Cairn’s transformation over the last five years has given birth to a new full-cycle E&P company, with two projects under construction in the UK and a large exploration portfolio in the Atlantic Margin. The jewel in Cairn’s portfolio is Senegal, where it made one of the world’s largest offshore oil discoveries in 2014 (SNE). While the market will be closely watching Cairn’s Senegal drilling campaign starting in Q415, an even more material valuation lever for the stock is the outcome of the $1.6bn Indian tax dispute. In an environment where many independents are struggling to secure funding, Cairn is in the comfortable position of being fully funded until first oil from Catcher and Kraken in mid-2017. Cairn’s conservative strategy may reflect its mixed track record on past frontier exploration (outside Senegal) and M&A. Despite this, our RENAV of 216p/share offers reasonable upside at a much lower risk profile than many E&Ps.
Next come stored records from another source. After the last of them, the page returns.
miR-381 (seed AUACAAG)
Canis lupus familiaris, TargetScanHuman 8.0

Members: cfa-miR-381 UAUACAAGGGCAAGCUCUCUGU

Method: default predictions from seed matches in 3' UTRs; a lower score predicts stronger repression; sites lie in this species' sequence aligned to the human 3' UTR, and genes are matched by the human symbol

Cumulative weighted context++ score -0.4 or lower (7):
CDCA3, EIF1, ID2, MORF4L2, SNX14, THAP1, TUSC3

Score from -0.4 to -0.2 (72):
ANO4, ARID4B, BCKDHB, BTBD1, CARMIL3, CLCF1, CLDN8, CNOT7, CRK, CTU2, CWC22, DCAF12, DNAJC27, DVL2, EN1, EPC1, EPS8, FGF16, FILIP1L, FYTTD1, GAD1, GOLM1, GRAMD4, GRM8, GTF2A1,
HBP1, HIGD1A, HOXA9, ID1, ITGB1BP2, KCNE3, LMO3, LURAP1L, LZTS2, MED6, MITF, NDUFAB1, NFKBIA, NHLH2, NSMCE4A, NTN4, PARD6B, PDAP1, PNRC1, PPM1D, PPP1R14C, PPP2R5E, PRDM12, PSIP1, RAB2A,
RALB, RAP2C, RP1-170O19.20, RP11-47I22.4, RPL22, SENP6, SEPHS1, SP5, SPTSSA, TM4SF1, TMEM168, TP53BP1, TRIM63, USP1, VAMP1, VASH2, VSNL1, YTHDC1, ZBTB22, ZFAND3, ZFPM2, ZNF521

Score weaker than -0.2, or not scored (750):
SCX, HMGB1, C3orf70, CYFIP1, THRB, XKR7, SIK2, KIF11, NAMPT, DIO2, RIMKLB, LRRC4, SPRY4, NRF1, MTMR12, SRSF1, NBEAL1, FABP3, YY1, RAPGEFL1, VCPIP1, DDHD1, NPR3, CEP41, GDF11,
MEX3A, GJA9, WNT5A, RAB30, QTMAN, HCFC2, SHANK2, RIMBP3, EML5, VCAN, TET3, MTF1, HOXD12, NR2C2, SNX29, CSRNP3, SLC71A1, FAT3, ZBTB38, XPO7, TAOK1, RNF152, HEATR5A, PCDH7, TBC1D2B,
ELOVL2, PPP1R3F, ACSL3, TRPM7, GABRG1, PLXNA4, SRSF10, AP1AR, KLF10, CLSPN, IPO7, LHX5, JPH3, KCTD15, CHD1, ADGRL1, TMEM170B, SLC41A1, CCNT1, TLN2, VLDLR, PRPF8, KIF20B, SMARCA5, ARHGAP20,
APBA1, NCOA2, AZIN1, VCL, PRKD3, PRR12, FBXL3, PPM1A, COL11A1, EBF1, NBR1, BIRC6, NFYB, TCF3, SLC35F5, TRPC4, ATRN, LARP1, RIT1, TYRO3, AFAP1, SLK, CLDN1, ZNF592, TM7SF3,
PHF2, KDSR, NLK, SLC4A4, ZNF652, RPRD1A, F3, RHOH, TMEM106B, MFN1, FAM117A, PAN3, NOL4, STK40, HIP1, HNRNPA1, NRP2, GRIN2A, ZNF740, FNBP1, CHMP1B, KDM2B, DAGLA, LRIG2, SNAP25,
SLC30A4, CGGBP1, RPS6KA3, ZMYM6, DDX6, ZNF292, FOSL2, CLCN5, MMGT1, KDM7A, CHD4, AGO3, ACTR3, PCYOX1, CREBZF, RBM12B, ZNF532, FSD1L, AKNA, ADAMTSL1, SEPTIN11, ST8SIA2, PHF21A, LRRC1, RHBDD2,
ESRP1, TMEM259, IER5, JAK2, KIAA2018, MXI1, EFS, SP1, OSBPL3, WWC1, CRTC3, ESR1, PHACTR4, KCTD3, NAA50, RC3H1, RRAS2, CUL3, SLC25A53, ERF, UNC5D, PCDH8, FAXC, POU3F3, RAB11FIP2,
SELENOK, RNF111, CTBP2, ITM2B, PLEKHA6, HMGXB4, ATP6V0A2, RNF2, PNN, KCNH5, DLC1, NOP9, ZFYVE21, RFX3, CHIC2, PAPPA, NRXN1, RNF149, KAT6B, RNF217, HIPK2, KRAS, GAS1, C18orf25, SOCS5,
SMOC1, RAP1GDS1, PTMS, ZDHHC2, LEPROTL1, NR3C1, CADM1, TM9SF2, C4orf32, GRIA1, FOXP2, SDC2, RELCH, COL13A1, RPRD1B, AC012215.1, UBR1, EPB41L1, HMGCR, CPNE2, PAICS, FA2H, NR5A2, RNF144A, DNAL1,
SLC6A17, KIN, TUT4, PRKG1, LIPG, SLC18A2, LANCL3, CSNK2A1, C10orf12, ETS1, NRXN3, UBE4A, UNC79, TGFB3, BRD4, CUX2, CACNA1C, MR1, C16orf52, DOCK11, LRP6, EIF4A1, TSC22D1, CHST14, RAD51L3-RFFL,
NASP, PPP1R10, PI15, HOOK3, DCLK3, CHTOP, TRERF1, TMEM39A, RALGPS1, HNRNPR, UBN1, STOX2, JAG2, TCERG1, CDC73, HCN1, RYBP, UBE3A, AMER2, GNB4, LZIC, TNS1, GOLGA1, FOXJ3, STT3A,
DDR2, CCNY, ZNF384, PRRC2A, PEX13, CHD9, STK4, DCBLD2, VCAM1, USP46, HAT1, IL1RAPL1, GRIN2B, SOX4, EMP2, SUB1, FAM199X, CLIP3, ARFGEF3, HNRNPD, TEAD1, ANO1, TSC22D2, KDM5B, THBS1,
C11orf84, PPP6C, PSD3, HACE1, WNT2B, ZDHHC23, ADGRA3, RCAN2, MYCBP2, EIF3A, AGFG1, ZMYND11, ACVR2B, SH3BP5, FGF7, BTF3L4, TENM1, IL5RA, LPCAT3, PCNP, NEXMIF, CTNNA2, ASPHD2, HOXA13, SLC6A8,
RFFL, UBE2B, FBXO45, PDS5B, TVP23B, FGFR2, CLOCK, SNRK, PDE10A, CNKSR3, GOLGA2, GFRA1, DCC, SEMA6D, SUV420H1, LRP12, SBNO1, OSBP, ARAP2, PDGFC, WASF3, TRIO, SRSF9, DAG1, CREB1,
EEA1, BMPER, NUDT4, MLLT6, PHIP, PDCL, FYN, RIMBP3C, MARCKS, ST6GAL2, PALS2, FAM222A, FGF1, KCNE4, LRRTM3, HECTD1, EIF2B5, MXD1, HMGN2, PPP4R3B, NUFIP2, MEIS2, ANKRD50, UNC119B, HCN4,
MAP4, ABI3BP, RNF40, SCIN, GABRB3, SMIM14, SLC34A2, SP9, MGA, SIRPA, MTSS1, DHX40, HACD2, MAVS, TBC1D15, REL, RBFOX2, SNX27, BTG1, NHS, MIER1, DLAT, DPP8, DEK, SLC44A1,
PFKFB3, TIAL1, PDE1C, FKBP5, NCAM2, CNNM4, CAND1, SNX9, C1orf35, INSIG1, ESS2, EIF4G3, MYCBP, RNF11, TNS3, SUV39H2, RNF24, ATXN7L1, PPP1CB, PTBP3, RIMBP3B, SUGT1, BHLHE40, TENT5A, ELF2,
AOX1P, CCNA2, CCAR2, SUV39H1, FLJ27365, PBX1, NKX2-8, EIF5B, WEE1, NSD1, FZD3, CBL, FAM184B, MMP24, TXNDC5, SYVN1, HOXC8, ZBTB39, HIATL1, SERTAD4, BAMBI, ANKHD1, VPS29, ZBTB14, ITGAD,
NFASC, RAP1A, CMTM4, HIPK1, UBR5, GREB1, RNF34, DOT1L, MAML2, GABRE, DIP2B, TANC2, CRISPLD1, SOX2, IRF4, KANSL1, PATL1, FRS2, BDNF, UBE2E2, SLITRK3, EPHB4, SCAI, TFAP2B, DCUN1D3,
MSANTD4, SKIL, RETREG3, LRFN1, CHD2, RRAGD, FSTL1, DKK3, NUCKS1, RHOQ, TASOR, KMT2E, CECR2, CXXC4, PRMT6, AFF4, NUDT11, SAMD12, ADNP, RAB11B, DR1, KLF7, SLC38A1, EML1, PDS5A,
MAP3K2, BCL11B, FLRT3, ZBTB16, AGPAT3, PPP1R2, GDAP2, ASXL2, MSRB3, EXOSC7, TAFA5, LARP4B, GFPT2, ROCK2, GDPD1, IREB2, KCTD12, DLGAP2, LIG3, DGKH, MN1, IDS, KPNA6, ORC4, AMOTL1,
NFATC2, STK38L, SP2, TM4SF4, PAPOLG, ANKRD12, SETX, HIC1, GLS, IFITM10, AAK1, RASA1, UBE2F, ARHGAP35, POU4F1, SYNGR3, GPC6, BNC1, MAD2L1, RBPJ, MINDY3, PCSK2, OTUD3, CXorf23, MED14,
IRS1, UBE2W, BCL2L11, ST6GALNAC3, ARHGAP24, SMO, ZMYM4, MALT1, SPPL3, ASF1B, VCF2, SORL1, PM20D2, NFAT5, CDC37L1, ARIH1, QSER1, SLC25A16, GRHL3, ACBD5, KLF12, MBNL1, GRM5, RPL35A, DCAF7,
NACC2, SLAIN2, SH3PXD2A, STRBP, VAPA, DCAF10, SPRY3, RRN3, SPRY1, CORO1C, GATAD2A, PIWIL2, EPN2, LRRC58, KCNJ3, CCND2, KIAA0947, USP34, FRMD4B, SYT11, CNOT2, VAV3, DENND2B, MARK1, WAC,
ITCH, ATP2A2, GRK5, EDEM3, BMPR1A, RFX1, NBEA, KLF3, RNF125, NKRF, PPM1L, MAN1A2, IQSEC2, TMEM68, ERBB4, TPD52, RNF114, RAB21, MARCHF6, XPR1, SFRP2, SP8, RAB39B, MTDH, SALL1,
R3HDM1, STK24, CREBRF, STX7, CILK1, PRICKLE1, CDC42BPA, TAF1, NT5DC4, RASGEF1A, ELK4, HMBOX1, C15orf61, NPAT, AKAP12, KCNQ3, UBXN7, GAPVD1, JPH1, SBF2, FSCN1, BTBD7, CREBBP, PPAP2B, GAS2,
CTDP1, RSF1, CNBP, DENND4C, SPAST, ROCK1, ELOVL7, AFF3, APC, MSL2, ADAMTS3, EPB41, APPL1, APP, RBM24, GPRIN3, PURB, SLC8A1, KHDRBS1, APPBP2, CBX8, CEP76, HMGB2, MARCHF1, ZFHX3,
MAGI1, FOXD3, PRPF38B, MDFIC, TTBK2, SCAF8, RAB11FIP1, RORB, COL3A1, SCAMP1, DCUN1D1, G3BP1, SRGAP2, PRICKLE2, ZNF236, MAFG, CSTF2, PLEKHG5, RNF216, ANK3, ITGA6, TECTB, ZC3H11A, MNX1, AFF1,
SPRED1, MMAB, ZBTB20, MED13L, ABRAXAS1, CBX5, MED13, RRP15, JADE2, SH3GLB2, BAZ1B, WAPL, ZC3H4, GRHL1, EIF4G2, UBXN2B, NKX6-1, IMPACT, SATB1, TAF4B, STAT3, PSD2, NFIA, NCKAP1, KIAA1430,
CYP7B1, MCC, ARHGEF33, PEX5L, ZNF319, LCOR, SLMAP, CASD1, RAB6B, POFUT4, GTF2I, PKIA, RAB10, NEUROD1, PPP2R2C, ATAD5, SORBS1, R3HDM2, SGTB, FAM216A, KIF1B, PVRL1, GTF2E1, KPNA3, AC074091.13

Cairn is two years away from first oil at Catcher and Kraken (30% of our RENAV). The start-ups will turn the company into a self-funding E&P with the ability to reinvest cash flows into exploration and development. Meanwhile, investors should focus on the upcoming Senegal exploration campaign. Two appraisal wells on SNE and one exploration well (likely on the shelf edge) could raise confidence in the commerciality of the 330mmbbls SNE discovery. Senegal is key as it is Cairn’s main operated asset and only real exploration success over the last five years.
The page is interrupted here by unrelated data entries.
# Prolactin signaling pathway - Phascolarctos cinereus (koala)
KEGG pathway pcw04917
Organism: Phascolarctos cinereus (koala) (Eukaryotes > Animals > Mammals > other Metatheria)
Class: Organismal Systems > Endocrine system

Prolactin (PRL) is a polypeptide hormone known to be involved in a wide range of biological functions including osmoregulation, lactation, reproduction, growth and development, endocrinology and metabolism, brain and behavior, and immunomodulation. PRL mediates its action through PRLR, a transmembrane protein of the hematopoietin cytokine receptor superfamily. At the protein level, the long PRLR isoform (long-R) and several short PRLR isoforms (short-R) have been detected. Acting through the long-R, PRL activates many signaling cascades including Jak2/Stat, the major cascade, Src kinase, phosphatidylinositol-3-kinase (PI3K)/AKT, and mitogen-activated protein kinase (MAPK) pathways. PRL cannot activate Jak2/Stat5 through the short-R, but can activate pathways including MAPK and PI3K pathways.

## Interactions and regulation (reference wiring, genes placed by orthology)
* PRL activates PRLR.
* PRLR activates JAK2.
* JAK2 activates SHC1 group (SHC1, SHC2, SHC3, SHC4, 110198538 [SHC1]).
* SHC1 group activates SRC and GRB2.
* SRC activates PIK3CD group (PIK3CD, PIK3CA, PIK3CB, PIK3R3, PIK3R1, PIK3R2).
* PIK3CD group activates Phosphatidylinositol-3,4,5-trisphosphate.
* Phosphatidylinositol-3,4,5-trisphosphate activates AKT2/AKT1/AKT3.
* AKT2/AKT1/AKT3 inhibits FOXO3 by phosphorylation.
* FOXO3 induces expression of GALT.
* GRB2 activates SOS1/SOS2.
* SOS1/SOS2 activates HRAS group (HRAS, KRAS, NRAS, 110202309 [NRAS], 110203410 [NRAS], 110203411 [NRAS]).
* HRAS group activates RAF1 and MAPK10/MAPK8/MAPK9.
* MAPK10/MAPK8/MAPK9 activates MAPK11 group (MAPK11, MAPK12, MAPK13, MAPK14).
* MAPK11 group activates MAPK1/MAPK3.
* MAPK1/MAPK3 indirectly activates FOS.
* FOS induces expression of CCND1.
* RAF1 activates MAP2K1/MAP2K2 by phosphorylation.
* RAF1 activates PIK3CD group.
* RAF1 activates Phosphatidylinositol-3,4,5-trisphosphate.
* AKT2/AKT1/AKT3 inhibits GSK3B by phosphorylation.
* GSK3B inhibits CCND1 by phosphorylation.
* MAP2K1/MAP2K2 activates MAPK1/MAPK3 by phosphorylation.
* JAK2 activates STAT1 group (STAT1, STAT3, STAT5B, 110198414 [STAT5A]).
* STAT1 group induces expression of CCND1, CISH, TNFSF11, ELF5, LHCGR, ESR1/ESR2, IRF1, TH/110205577 [TH], PRLR, SLC2A2, GCK, CCND2 and INS.
* CISH inhibits PRLR.
* SOCS1 group (SOCS1, SOCS2, SOCS3, SOCS4, SOCS5, SOCS6, SOCS7, 110205866 [SOCS1]) inhibits JAK2 and STAT1 group.
* TNFSF11 activates TNFRSF11A.
* TNFRSF11A indirectly activates NFKB1/RELA.
* NFKB1/RELA induces expression of CCND1.
* CGA/110219772 [LHB] activates LHCGR.
* LHCGR indirectly activates CYP17A1.

## Genes
* TH (110197189): tyrosine 3-monooxygenase isoform X1 [K00501; EC 1.14.16.2]
* 110205577: tyrosine 3-monooxygenase [K00501; EC 1.14.16.2]
* CYP17A1 (110194957): steroid 17-alpha-hydroxylase/17,20 lyase [K00512; EC 1.14.14.19, 1.14.14.32]
* PIK3CD (110199476): phosphatidylinositol 4,5-bisphosphate 3-kinase catalytic subunit delta isoform [K00922; EC 2.7.1.153]
* PIK3CA (110204454): phosphatidylinositol 4,5-bisphosphate 3-kinase catalytic subunit alpha isoform [K00922; EC 2.7.1.153]
* PIK3CB (110208219): phosphatidylinositol 4,5-bisphosphate 3-kinase catalytic subunit beta isoform isoform X1 [K00922; EC 2.7.1.153]
* GALT (110194548): LOW QUALITY PROTEIN: galactose-1-phosphate uridylyltransferase [K00965; EC 2.7.7.12]
* NFKB1 (110209686): LOW QUALITY PROTEIN: nuclear factor NF-kappa-B p105 subunit [K02580]
* PIK3R3 (110209293): phosphatidylinositol 3-kinase regulatory subunit gamma [K02649]
* PIK3R1 (110216530): phosphatidylinositol 3-kinase regulatory subunit alpha isoform X1 [K02649]
* PIK3R2 (110223395): phosphatidylinositol 3-kinase regulatory subunit beta [K02649]
* HRAS (110202954): GTPase HRas isoform X1 [K02833]
* GSK3B (110208073): glycogen synthase kinase-3 beta isoform X1 [K03083; EC 2.7.11.26]
* SOS1 (110201388): LOW QUALITY PROTEIN: son of sevenless homolog 1 [K03099]
* SOS2 (110211774): son of sevenless homolog 2 [K03099]
* LHCGR (110218572): lutropin-choriogonadotropic hormone receptor isoform X1 [K04248]
* GRB2 (110219266): growth factor receptor-bound protein 2 [K04364]
* RAF1 (110204892): RAF proto-oncogene serine/threonine-protein kinase isoform X1 [K04366; EC 2.7.11.1]
* MAP2K1 (110205943): dual specificity mitogen-activated protein kinase kinase 1 [K04368; EC 2.7.12.2]
* MAP2K2 (110197417): dual specificity mitogen-activated protein kinase kinase 2 [K04369; EC 2.7.12.2]
* MAPK1 (110215167): LOW QUALITY PROTEIN: mitogen-activated protein kinase 1 [K04371; EC 2.7.11.24]
* MAPK3 (110221918): mitogen-activated protein kinase 3 [K04371; EC 2.7.11.24]
* FOS (110208312): proto-oncogene c-Fos [K04379]
* MAPK10 (110209710): mitogen-activated protein kinase 10 isoform X1 [K04440; EC 2.7.11.24]
* MAPK8 (110215514): mitogen-activated protein kinase 8 isoform X1 [K04440; EC 2.7.11.24]
* MAPK9 (110216709): mitogen-activated protein kinase 9 isoform X1 [K04440; EC 2.7.11.24]
* MAPK11 (110205920): LOW QUALITY PROTEIN: mitogen-activated protein kinase 11 [K04441; EC 2.7.11.24]
* MAPK12 (110205921): mitogen-activated protein kinase 12 isoform X1 [K04441; EC 2.7.11.24]
* MAPK13 (110217326): mitogen-activated protein kinase 13 [K04441; EC 2.7.11.24]
* MAPK14 (110217327): mitogen-activated protein kinase 14 isoform X1 [K04441; EC 2.7.11.24]
* JAK2 (110221618): LOW QUALITY PROTEIN: tyrosine-protein kinase JAK2 [K04447; EC 2.7.10.2]
* AKT2 (110202713): RAC-beta serine/threonine-protein kinase [K04456; EC 2.7.11.1]
* AKT1 (110203042): LOW QUALITY PROTEIN: RAC-alpha serine/threonine-protein kinase [K04456; EC 2.7.11.1]
* AKT3 (110205475): RAC-gamma serine/threonine-protein kinase isoform X1 [K04456; EC 2.7.11.1]
* CCND1 (110197171): G1/S-specific cyclin-D1 [K04503]
* INS (110197190): insulin [K04526]
* STAT3 (110198372): signal transducer and activator of transcription 3 isoform X1 [K04692]
* SOCS1 (110198338): suppressor of cytokine signaling 1 [K04694]
* 110205866: suppressor of cytokine signaling 1 [K04694]
* SOCS2 (110221772): suppressor of cytokine signaling 2 isoform X1 [K04695]
* SOCS3 (110193931): suppressor of cytokine signaling 3 [K04696]
* SOCS4 (110211768): suppressor of cytokine signaling 4 [K04697]
* SOCS5 (110218504): suppressor of cytokine signaling 5 [K04698]
* SOCS6 (110207825): suppressor of cytokine signaling 6 [K04699]
* SOCS7 (110215753): suppressor of cytokine signaling 7 isoform X1 [K04699]
* CISH (110216971): cytokine-inducible SH2-containing protein [K04701]
* RELA (110195563): transcription factor p65 isoform X1 [K04735]
* PRLR (110214629): LOW QUALITY PROTEIN: prolactin receptor [K05081]
* TNFRSF11A (110214743): tumor necrosis factor receptor superfamily member 11A isoform X1 [K05147]
* PRL (110208793): prolactin [K05439]
* TNFSF11 (110201421): tumor necrosis factor ligand superfamily member 11 [K05473]
* SRC (110211455): proto-oncogene tyrosine-protein kinase Src isoform X1 [K05704; EC 2.7.10.2]
* 110198538: SHC-transforming protein 1 [K06279]
* SHC1 (110211965): SHC-transforming protein 1 isoform X1 [K06279]
* SLC2A2 (110203994): solute carrier family 2, facilitated glucose transporter member 2 [K07593]
* KRAS (110193352): GTPase KRas isoform X1 [K07827]
* 110202309: GTPase HRas-like [K07828]
* 110203410: GTPase NRas-like [K07828]
* 110203411: GTPase HRas-like [K07828]
* NRAS (110219182): GTPase NRas [K07828]
* 110219772: lutropin subunit beta [K08521]
* CGA (110200891): glycoprotein hormones alpha chain [K08522]
* ESR1 (110208556): LOW QUALITY PROTEIN: estrogen receptor [K08550]
* ESR2 (110208475): LOW QUALITY PROTEIN: estrogen receptor beta [K08551]
* FOXO3 (110222927): forkhead box protein O3 [K09408]
* IRF1 (110211699): interferon regulatory factor 1 [K09444]
* CCND2 (110218698): G1/S-specific cyclin-D2 [K10151]
* STAT1 (110213248): signal transducer and activator of transcription 1-alpha/beta [K11220]
* 110198414: LOW QUALITY PROTEIN: signal transducer and activator of transcription 5A-like [K11223]
* STAT5B (110198412): signal transducer and activator of transcription 5B isoform X1 [K11224]
* GCK (110206409): glucokinase isoform X1 [K12407; EC 2.7.1.2]
* ELF5 (110192641): LOW QUALITY PROTEIN: ETS-related transcription factor Elf-5 [K17101]
* SHC2 (110223483): LOW QUALITY PROTEIN: SHC-transforming protein 2 [K17447]
* SHC3 (110223827): SHC-transforming protein 3 [K17448]
* SHC4 (110201503): SHC-transforming protein 4 isoform X1 [K17449]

The $1.6bn Indian tax dispute has been a thorn in Cairn’s side but has not affected its investment plans or strategy. Assuming the liability is not likely to be enforceable outside India, the maximum downside would be a write-off of the entire $530m (59p/share) Cairn India stake, which we think is already priced in by the market.
Cairn is arguably a lower-risk investment opportunity than E&P peers, as 35% of our 216p/share RENAV and 64% of our 119p/share core NAV sit in its c $700m cash pile (our estimate as of end-June 2015). Unlike many E&Ps, Cairn stands in the comfortable position of being fully funded on its $610m share of development capex and on exploration spend. In the medium term, the key levers for Cairn’s stock price are: the Senegal E&A campaign, which could add 11-24% to the shares; and an Indian tax resolution, which could theoretically add as much as 30%. Estimated future NAV growth is modest at 9-15% pa; however, this is understandable in view of the stock’s lower risk profile.